We present a new parallel computational framework for the efficient solution of a class of $L^2$/$L^1$-regularized optimal control problems governed by semi-linear elliptic partial differential equations (PDEs). The main difficulty in solving this type of problem is the nonlinearity and non-smoothness of the $L^1$-term in the cost functional, which we address by employing a combination of several tools. First, we approximate the non-differentiable projection operator appearing in the optimality system by an appropriately chosen regularized operator and establish convergence of the resulting system's solutions. Second, we apply a continuation strategy to control the regularization parameter to improve the behavior of (damped) Newton methods.
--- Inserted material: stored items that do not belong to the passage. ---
- mangostin inhibits the reaction [Carbon Tetrachloride results in decreased glutathione biosynthetic process], in Liver (PMID 30502394)
- myricitrin inhibits the reaction [Carbon Tetrachloride results in decreased glutathione biosynthetic process], in Liver (PMID 25656916)
- Quercetin inhibits the reaction [Carbon Tetrachloride results in decreased glutathione biosynthetic process], in Liver (PMID 22902988)
- Rutin inhibits the reaction [Carbon Tetrachloride results in decreased glutathione biosynthetic process], in Liver (PMID 22902988)
- ruxolitinib inhibits the reaction [Carbon Tetrachloride results in decreased glutathione biosynthetic process], in Liver (PMID 24973641)
- alisol B inhibits the reaction [[Dietary Fats co-treated with Carbon Tetrachloride] results in increased glutathione catabolic process], in Liver (PMID 35745142)
- [Dietary Fats co-treated with Carbon Tetrachloride] results in increased glutathione catabolic process, in Liver (PMID 35745142)
- AADAC protein affects the reaction [[Carbon Tetrachloride affects glutathione metabolic process] which results in decreased abundance of Glutathione], in Liver (PMID 39367970)
- AADAC protein affects the reaction [[Carbon Tetrachloride affects glutathione metabolic process] which results in increased abundance of Glutathione Disulfide], in Liver (PMID 39367970)
- Carbon Tetrachloride affects glutathione metabolic process, in Liver (PMID 23279844, 25471833, 27477297)
- Carbon Tetrachloride affects glutathione metabolic process, in Kidney (PMID 34029542)
- [Carbon Tetrachloride affects glutathione metabolic process] which results in decreased abundance of Glutathione, in Liver (PMID 27477297, 32956689, 39367970)
- [Carbon Tetrachloride affects glutathione metabolic process] which results in decreased abundance of Glutathione, in Kidney (PMID 34029542)
- [Carbon Tetrachloride affects glutathione metabolic process] which results in increased abundance of Glutathione, in Liver (PMID 25471833)
- [Carbon Tetrachloride affects glutathione metabolic process] which results in increased abundance of Glutathione Disulfide, in Liver (PMID 39367970)
- Carbon Tetrachloride results in increased glutathione metabolic process, in Liver (PMID 21725986, 29250925)
- [Carbon Tetrachloride results in increased glutathione metabolic process] which results in decreased abundance of Glutathione, in Liver (PMID 21725986, 29250925)
- cucurbitacin B inhibits the reaction [Carbon Tetrachloride results in increased glutathione metabolic process], in Liver (PMID 29250925)
- cucurbitacin B inhibits the reaction [[Carbon Tetrachloride results in increased glutathione metabolic process] which results in decreased abundance of Glutathione], in Liver (PMID 29250925)
- Deferoxamine affects the reaction [AADAC protein affects the reaction [[Carbon Tetrachloride affects glutathione metabolic process] which results in increased abundance of Glutathione Disulfide]], in Liver (PMID 39367970)
- Deferoxamine inhibits the reaction [[Carbon Tetrachloride affects glutathione metabolic process] which results in decreased abundance of Glutathione], in Liver (PMID 39367970)
- [Diethylnitrosamine co-treated with Carbon Tetrachloride] affects glutathione metabolic process, in Liver (PMID 38798245)
- [[Diethylnitrosamine co-treated with Carbon Tetrachloride] affects glutathione metabolic process] which results in decreased abundance of Glutathione, in Liver (PMID 38798245)
- Flavonoids inhibits the reaction [Carbon Tetrachloride affects glutathione metabolic process], in Liver (PMID 23279844)
- ganoderic acid A inhibits the reaction [[Carbon Tetrachloride affects glutathione metabolic process] which results in decreased abundance of Glutathione], in Kidney (PMID 34029542)
- [Gemcitabine co-treated with olsalazine] inhibits the reaction [[[Diethylnitrosamine co-treated with Carbon Tetrachloride] affects glutathione metabolic process] which results in decreased abundance of Glutathione], in Liver (PMID 38798245)
- Gemcitabine inhibits the reaction [[[Diethylnitrosamine co-treated with Carbon Tetrachloride] affects glutathione metabolic process] which results in decreased abundance of Glutathione], in Liver (PMID 38798245)
- NFE2L2 protein promotes the reaction [tetramethylpyrazine inhibits the reaction [Carbon Tetrachloride affects glutathione metabolic process]], in Liver (PMID 27477297)
- NFE2L2 protein promotes the reaction [tetramethylpyrazine inhibits the reaction [[Carbon Tetrachloride affects glutathione metabolic process] which results in decreased abundance of Glutathione]], in Liver (PMID 27477297)
- Plant Extracts inhibits the reaction [Carbon Tetrachloride affects glutathione metabolic process], in Liver (PMID 23279844)
- Quercetin inhibits the reaction [Carbon Tetrachloride affects glutathione metabolic process], in Liver (PMID 25471833)
- Quercetin inhibits the reaction [[Carbon Tetrachloride affects glutathione metabolic process] which results in increased abundance of Glutathione], in Liver (PMID 25471833)
- salecan inhibits the reaction [Carbon Tetrachloride results in increased glutathione metabolic process], in Liver (PMID 21725986)
- salecan inhibits the reaction [[Carbon Tetrachloride results in increased glutathione metabolic process] which results in decreased abundance of Glutathione], in Liver (PMID 21725986)
- Silymarin inhibits the reaction [[Carbon Tetrachloride affects glutathione metabolic process] which results in decreased abundance of Glutathione], in Liver (PMID 32956689)
- Silymarin inhibits the reaction [Carbon Tetrachloride results in increased glutathione metabolic process], in Liver (PMID 29250925)
Organism: Homo sapiens

Receptors in cell-cell communication lists:
TYRO3 (Tyrosine-protein kinase receptor TYRO3): listed by CellChatDB v2; TULP signalling; secreted signaling; PMID 30501104

Ligand: TULP2
Protein name: Tubby-related protein 2
Reaction: L-Lysine <-> CO2 + Cadaverine (SABIO-RK)

Aquifex aeolicus: lysine decarboxylase (EC 4.1.1.18), speC (O66940). Source: Phylogenetic diversity and the structural basis of substrate specificity in the beta/alpha- barrel fold basic amino acid decarboxylases (PMID 17626020).
  L-Lysine => CO2 + Cadaverine; cofactor Pyridoxal phosphate; rate law Michaelis-Menten; recombinant; pH 7, 63 °C; concentration(Pyridoxal phosphate) 0.00025 M, kcat/Km(L-Lysine) 3.3 M^-1 s^-1, kcat 0.05 ± 0.003 s^-1, Km(L-Lysine) 0.015 ± 0.003 M
Arabidopsis thaliana: adenosylmethionine decarboxylase (EC 4.1.1.50).
  L-Lysine => Cadaverine + CO2; recombinant; pH 7, 37 °C; kcat 1.633 ± 0.02333 s^-1, Vmax 5.883e-05 ± 8.333e-06 M s^-1 g^-1, kcat/Km(L-Lysine) 1067 ± 233.3 M^-1 s^-1, concentration(L-Lysine) 5e-05 to 0.005 M, Km(L-Lysine) 0.001518 ± 0.00042 M
Bartonella henselae: lysine decarboxylase (EC 4.1.1.18), BH12730 (A0A0R4J8C9). Source: Phylogenetic diversity and the structural basis of substrate specificity in the beta/alpha- barrel fold basic amino acid decarboxylases (PMID 17626020).
  L-Lysine => CO2 + Cadaverine; cofactor Pyridoxal phosphate; rate law Michaelis-Menten; recombinant; pH 8, 37 °C; kcat 0.3 ± 0.01 s^-1, concentration(Pyridoxal phosphate) 5e-05 M, Km(L-Lysine) 0.009 ± 0.0008 M, kcat/Km(L-Lysine) 33 M^-1 s^-1
Giardia lamblia: lysine decarboxylase (EC 4.1.1.18), GL50803_0094582 (A8BFD3). Source: Phylogenetic diversity and the structural basis of substrate specificity in the beta/alpha- barrel fold basic amino acid decarboxylases (PMID 17626020).
  L-Lysine => Cadaverine + CO2; cofactor Pyridoxal phosphate; rate law Michaelis-Menten; recombinant; pH 8, 37 °C; concentration(Pyridoxal phosphate) 5e-05 M, kcat/Km(L-Lysine) 150 M^-1 s^-1, kcat 0.93 ± 0.08 s^-1, Km(L-Lysine) 0.0064 ± 0.0013 M
Glycine max: lysine decarboxylase (EC 4.1.1.18). Source: Purification and characterization of monomeric lysine decarboxylase from soybean (Glycine max) axes (PMID 9633596).
  L-Lysine => Cadaverine + CO2; tissue stem; rate law Michaelis-Menten; pH 7.5, 37 °C; concentration(L-Lysine) 0 to 0.01 M, Km(L-Lysine) 0.00171 M
  L-Lysine => CO2 + Cadaverine; tissue stem; inhibited by Cl-; rate law Competitive inhibition; pH 7.5, 37 °C; concentration(L-Lysine) 2e-05 to 0.0001 M, concentration(Cl-) 0 to 0.002 M, concentration(unknown compound) 0.002 mg/ml, Ki(Cl-) 0.00146 M
Leishmania donovani: ornithine decarboxylase (EC 4.1.1.17), P27116. Source: Acidic residues important for substrate binding and cofactor reactivity in eukaryotic ornithine decarboxylase identified by alanine scanning mutagenesis (PMID 7744828).
  L-Lysine => CO2 + Cadaverine; cofactor Pyridoxal phosphate; rate law Michaelis-Menten; recombinant; pH 8, 37 °C; Km(L-Lysine) 0.018 ± 0.0026 M, kcat 0.31 ± 0.02 s^-1, kcat/Km(L-Lysine) 18 ± 3 M^-1 s^-1, concentration(L-Lysine) 5e-05 to 0.5 M, concentration(Pyridoxal phosphate) 2e-05 M
Lupinus polyphyllus: lysine decarboxylase (EC 4.1.1.18). Source: A chloroplast-localized lysine decarboxylase of Lupinus polyphyllus: the first enzyme in the biosynthetic pathway of quinolizidine alkaloids (PMID 7389917).
  L-Lysine => Cadaverine + CO2; tissue leaf; rate law Michaelis-Menten; pH 8, 37 °C; concentration(unknown compound) 0.25 mg/ml, Km(L-Lysine) 0.00076 M, concentration(L-Lysine) 0.0001 to 0.002 M
  L-Lysine => CO2 + Cadaverine; tissue leaf; activated by Fe2+
Methanosarcina mazei: lysine decarboxylase (EC 4.1.1.18), MM_3185 (Q8PS97). Source: Phylogenetic diversity and the structural basis of substrate specificity in the beta/alpha- barrel fold basic amino acid decarboxylases (PMID 17626020).
  L-Lysine => CO2 + Cadaverine; cofactor Pyridoxal phosphate; rate law Michaelis-Menten; recombinant; pH 8, 37 °C; kcat/Km(L-Lysine) 26 M^-1 s^-1, kcat 0.24 ± 0.01 s^-1, concentration(Pyridoxal phosphate) 5e-05 M, Km(L-Lysine) 0.0091 ± 0.0009 M
Mus musculus: ornithine decarboxylase (EC 4.1.1.17), Odc1 (P00860). Source: Acidic residues important for substrate binding and cofactor reactivity in eukaryotic ornithine decarboxylase identified by alanine scanning mutagenesis (PMID 7744828).
  L-Lysine => CO2 + Cadaverine; cofactor Pyridoxal phosphate; rate law Michaelis-Menten; recombinant; pH 8, 37 °C; kcat 1.8 ± 0.03 s^-1, Km(L-Lysine) 0.0052 ± 0.0005 M, kcat/Km(L-Lysine) 350 ± 34 M^-1 s^-1, concentration(Pyridoxal phosphate) 2e-05 M, concentration(L-Lysine) 5e-05 to 0.5 M
Nicotiana glutinosa: ornithine decarboxylase (EC 4.1.1.17), ODC (Q9FPK5). Source: Identification of essential active-site residues in ornithine decarboxylase of Nicotiana glutinosa decarboxylating both L-ornithine and L-lysine (PMID 11736657).
  L-Lysine => CO2 + Cadaverine; cofactor Pyridoxal phosphate; recombinant; pH 6.8, 37 °C; concentration(Pyridoxal phosphate) 0.001 M, Km(L-Lysine) 0.001592 ± 0.00012 M, kcat 0.236 ± 0.1 s^-1, Vmax 2.533e-09 ± 1.667e-10 mol s^-1 g^-1, kcat/Km(L-Lysine) 148 M^-1 s^-1, concentration(L-Lysine) 0.0005 to 0.01 M
  L-Lysine => Cadaverine + CO2; cofactor Pyridoxal phosphate
  L-Lysine => CO2 + Cadaverine; cofactor Pyridoxal phosphate
Nitrosomonas europaea: lysine decarboxylase (EC 4.1.1.18), speC (Q82VZ0). Source: Phylogenetic diversity and the structural basis of substrate specificity in the beta/alpha- barrel fold basic amino acid decarboxylases (PMID 17626020).
  L-Lysine => CO2 + Cadaverine; cofactor Pyridoxal phosphate; rate law Michaelis-Menten; recombinant; pH 8, 37 °C; kcat 0.22 ± 0.01 s^-1, concentration(Pyridoxal phosphate) 5e-05 M, kcat/Km(L-Lysine) 12 M^-1 s^-1, Km(L-Lysine) 0.018 ± 0.0034 M
Paramecium bursaria chlorella virus 1: arginine decarboxylase (EC 4.1.1.19), A207R (Q84527). Source: Paramecium bursaria chlorella virus-1 encodes an unusual arginine decarboxylase that is a close homolog of eukaryotic ornithine decarboxylases (PMID 15190062).
  L-Lysine => CO2 + Cadaverine; rate law Michaelis-Menten; recombinant; pH 8, 37 °C; concentration(L-Lysine) 0 to 0.05 M, Km(L-Lysine) 0.115 ± 0.027 M, kcat 0.45 ± 0.08 s^-1
Pseudomonas aeruginosa: lysine decarboxylase (EC 4.1.1.18), speC (Q9HVQ3). Source: Phylogenetic diversity and the structural basis of substrate specificity in the beta/alpha- barrel fold basic amino acid decarboxylases (PMID 17626020).
  L-Lysine => CO2 + Cadaverine; cofactor Pyridoxal phosphate; rate law Michaelis-Menten; recombinant; pH 8, 37 °C; kcat/Km(L-Lysine) 25 M^-1 s^-1, kcat 0.21 ± 0.01 s^-1, Km(L-Lysine) 0.0085 ± 0.0007 M, concentration(Pyridoxal phosphate) 5e-05 M
Selenomonas ruminantium: lysine decarboxylase (EC 4.1.1.18), ldc (O50657). Source: Novel characteristics of Selenomonas ruminantium lysine decarboxylase capable of decarboxylating both L-lysine and L-ornithine (PMID 10427692).
  L-Lysine => Cadaverine + CO2; cofactor Pyridoxal phosphate; rate law Michaelis-Menten; pH 6, 40 °C; Vmax 0.000245 mol s^-1 g^-1, Km(L-Lysine) 0.00063 M, kcat/Km(L-Lysine) 1.7e+04 M^-1 s^-1, concentration(Pyridoxal phosphate) 5e-05 M, concentration(L-Lysine) 0.000125 to 0.002 M, kcat 10.6 s^-1
  L-Lysine => Cadaverine + CO2; inhibited by alpha-Difluoromethyllysine; cofactor Pyridoxal phosphate; rate law Competitive inhibition; pH 6, 40 °C; concentration(L-Lysine) 0.000125 to 0.002 M, concentration(Pyridoxal phosphate) 5e-05 M, Ki(alpha-Difluoromethyllysine) 1.75e-05 M, concentration(alpha-Difluoromethyllysine) 0 to 2e-05 M
  L-Lysine => Cadaverine + CO2; inhibited by Eflornithine; cofactor Pyridoxal phosphate; rate law Competitive inhibition; pH 6, 40 °C; concentration(Pyridoxal phosphate) 5e-05 M, concentration(Eflornithine) 0 to 1e-05 M, Ki(Eflornithine) 5.25e-06 M, concentration(L-Lysine) 0.000125 to 0.002 M
Thermotoga maritima: lysine decarboxylase (EC 4.1.1.18), TM_1873 (Q9X2I6). Source: Phylogenetic diversity and the structural basis of substrate specificity in the beta/alpha- barrel fold basic amino acid decarboxylases (PMID 17626020).
  L-Lysine => Cadaverine + CO2; cofactor Pyridoxal phosphate; rate law Michaelis-Menten; recombinant; pH 8.2, 63 °C; kcat/Km(L-Lysine) 160 M^-1 s^-1, Km(L-Lysine) 0.0093 ± 0.0016 M, kcat 1.5 ± 0.1 s^-1, concentration(Pyridoxal phosphate) 0.00025 M
Trypanosoma brucei: ornithine decarboxylase (EC 4.1.1.17), P07805. Source: Acidic residues important for substrate binding and cofactor reactivity in eukaryotic ornithine decarboxylase identified by alanine scanning mutagenesis (PMID 7744828).
  L-Lysine => Cadaverine + CO2; cofactor Pyridoxal phosphate; rate law Michaelis-Menten; recombinant; pH 8, 37 °C; Km(L-Lysine) 0.021 ± 0.0022 M, concentration(Pyridoxal phosphate) 2e-05 M, kcat 2.2 ± 0.05 s^-1, kcat/Km(L-Lysine) 100 ± 12 M^-1 s^-1, concentration(L-Lysine) 5e-05 to 0.5 M
Vibrio vulnificus: lysine decarboxylase (EC 4.1.1.18), A0A3Q0KZG4. Source: Phylogenetic diversity and the structural basis of substrate specificity in the beta/alpha- barrel fold basic amino acid decarboxylases (PMID 17626020).
  L-Lysine => Cadaverine + CO2; cofactor Pyridoxal phosphate; rate law Michaelis-Menten; recombinant; pH 8, 37 °C; kcat/Km(L-Lysine) 4100 M^-1 s^-1, concentration(Pyridoxal phosphate) 5e-05 M, kcat 24 ± 0.5 s^-1, Km(L-Lysine) 0.0058 ± 0.0003 M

Third, we combine Newton's method with a domain-decomposition-based nonlinear preconditioning, which improves its robustness properties and allows for parallelization. The efficiency of the proposed numerical framework is demonstrated by extensive numerical experiments.

翻译：本文提出了一种新的并行计算框架，用于高效求解一类由半线性椭圆偏微分方程（PDEs）控制的$L^2$/$L^1$正则化最优控制问题。求解此类问题的主要困难在于代价泛函中$L^1$项的非线性与非光滑性。我们通过结合多种工具来解决这一难题。首先，我们用一个适当选取的正则化算子来逼近最优性系统中出现的不可微投影算子，并证明了所得系统解的收敛性。其次，我们采用延拓策略来控制正则化参数，以改善（阻尼）牛顿法的性能。第三，我们将牛顿法与基于区域分解的非线性预条件技术相结合，这增强了算法的鲁棒性并实现了并行化。大量数值实验验证了所提数值框架的有效性。